I wrote below a proof of the barrelledness of the space $\operatorname{Sp}(\mathcal{A})$ of simple functions, assuming Nikodym boundedness theorem for finitely-additive measures. The linked page only mentions the theorem for countably-additive measures, but a little bit of massage can lift it to finitely-additive measures. I am not sure what is the best reference for this fact, but this paper is one reference that I could quickly find from Google, which also mentions its connection to the usual uniform boundedness principle.

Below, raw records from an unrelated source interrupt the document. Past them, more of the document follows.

Leptolyngbya_sp.O-77 (paromita98/RECONSTRUCTION-OF-GENOME-SCALE-METABOLIC-MODEL): poly(ribitol phosphate) wall teichoic acid biosynthesis II (S. aureus)
Organism: an organism or community that the file does not name
7 reactions and 22 genes.

reaction | equation | compartment | EC | gene rule | PMID
ATP phosphohydrolase (protein-secreting) | H2O + ATP → Phosphate + H+ + ADP | cytosol | 7.1.2.2, 3.6.3.14 | (NZ_AP017367_1_5063476_5064858 and NZ_AP017367_1_907100_905592) or NZ_AP017367_1_1073105_1074094 or NZ_AP017367_1_1174299_1172830 or NZ_AP017367_1_1178841_1177345 or NZ_AP017367_1_1433196_1434686 or NZ_AP017367_1_1981492_1980431 or NZ_AP017367_1_2664448_2663288 or NZ_AP017367_1_2680396_2678909 or NZ_AP017367_1_3693095_3691974 or NZ_AP017367_1_3827030_3827737 or NZ_AP017367_1_3910563_3909442 or NZ_AP017367_1_3961267_3962331 or NZ_AP017367_1_4199965_4201479 or NZ_AP017367_1_4258510_4260165 or NZ_AP017367_1_4312678_4314432 or NZ_AP017367_1_4702316_4701537 or NZ_AP017367_1_4787040_4785319 or NZ_AP017367_1_570918_569443 or NZ_AP017367_1_734345_735595 or NZ_AP017367_1_80638_82239 | -
UDP-N-acetyl-D-glucosamine 2-epimerase | H2O + UDP-N-acetylglucosamine → UDP + N-Acetyl-D-mannosamine | cytosol | 5.1.3.14 | NZ_AP017367_1_1305544_1306629 | -
UDP-N-acetyl-D-glucosamine 2-epimerase | UDP-N-acetylglucosamine ⇌ UDP-N-acetyl-D-mannosamine | cytosol | 5.1.3.14 | NZ_AP017367_1_1305544_1306629 | -
N-acetyl-D-mannosamine N-acetylmannosaminohydrolase | H2O + UDP-N-acetyl-D-mannosamine → UDP + N-Acetyl-D-mannosamine | cytosol | 5.1.3.14 | NZ_AP017367_1_1305544_1306629 | -
Teichoic acid (unsubstituted) export | Prenol-45n teichoic acid + Peptidoglycan polymer (n-1 subunits) ⇌ H+ + Undecaprenylphosphate + glycerol teichoic acid (n=45), linked, unsubstituted | cytosol | 7.5.2.4, 3.6.3.40 | NZ_AP017367_1_3827030_3827737 | -
Teichoic acid (glucose substituted) export | Peptidoglycan polymer (n-1 subunits) + Prenol-45n teichoic acid-glucose substituted ⇌ H+ + Undecaprenylphosphate + glycerol teichoic acid (n=45), linked, glucose substituted | cytosol | 7.5.2.4, 3.6.3.40 | NZ_AP017367_1_3827030_3827737 | -
Teichoic acid (D-alanine substituted) export | Peptidoglycan polymer (n-1 subunits) + Prenol-45n teichoic acid-alanine substituted ⇌ H+ + Undecaprenylphosphate + glycerol teichoic acid (n=45), linked, D-ala substituted | cytosol | 7.5.2.4, 3.6.3.40 | NZ_AP017367_1_3827030_3827737 | -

Proof. Let $A$ be a barrell in $\operatorname{Sp}(\mathcal{A})$. This means that $A$ is the polar of a weak-$*$ bounded subset $M$ of the dual space of $\operatorname{Sp}(\mathcal{A})$. The dual space of $\operatorname{Sp}(\mathcal{A})$, which is the dual space of its completion, is the space of finitely-additive measures on $\mathcal{A}$ equipped with the total variation norm. Then $M$ being weak-$*$ bounded simply means that $\sup_{\mu\in M}|\mu(A)| < \infty$ holds for all $A\in\mathcal{A}$. Hence, the Nikodym boundedness theorem shows $M$ is norm-bounded. (Note that here the weak-$*$ topology is the one coming from elements in $\operatorname{Sp}(\mathcal{A})$, not its completion, which is why Nikodym's theorem is relevant. If it were from the completion, than norm-boundedness of $M$ follows trivially by the usual uniform boundedness principle.) Therefore, the polar $A$ of the norm-bounded set $M$ must contain a ball in $\operatorname{Sp}(\mathcal{A})$, so $A$ is a neighborhood of $0$, which means that $\operatorname{Sp}(\mathcal{A})$ is barrelled. $\blacksquare$

Finally, note that:

EDIT: I found in a book that the space consisting on the real sequences that take on finitely many distinct values is an example, but it does not include a proof. Is this proven easily?

This is a special case of what's shown, with $\mathcal{A}=\wp(\mathbb{N})$. I would imagine that a direct proof of this special case would not be much easier than the general case, in the sense that it probably would involve essentially the same construction one would do for proving Nikodym's theorem.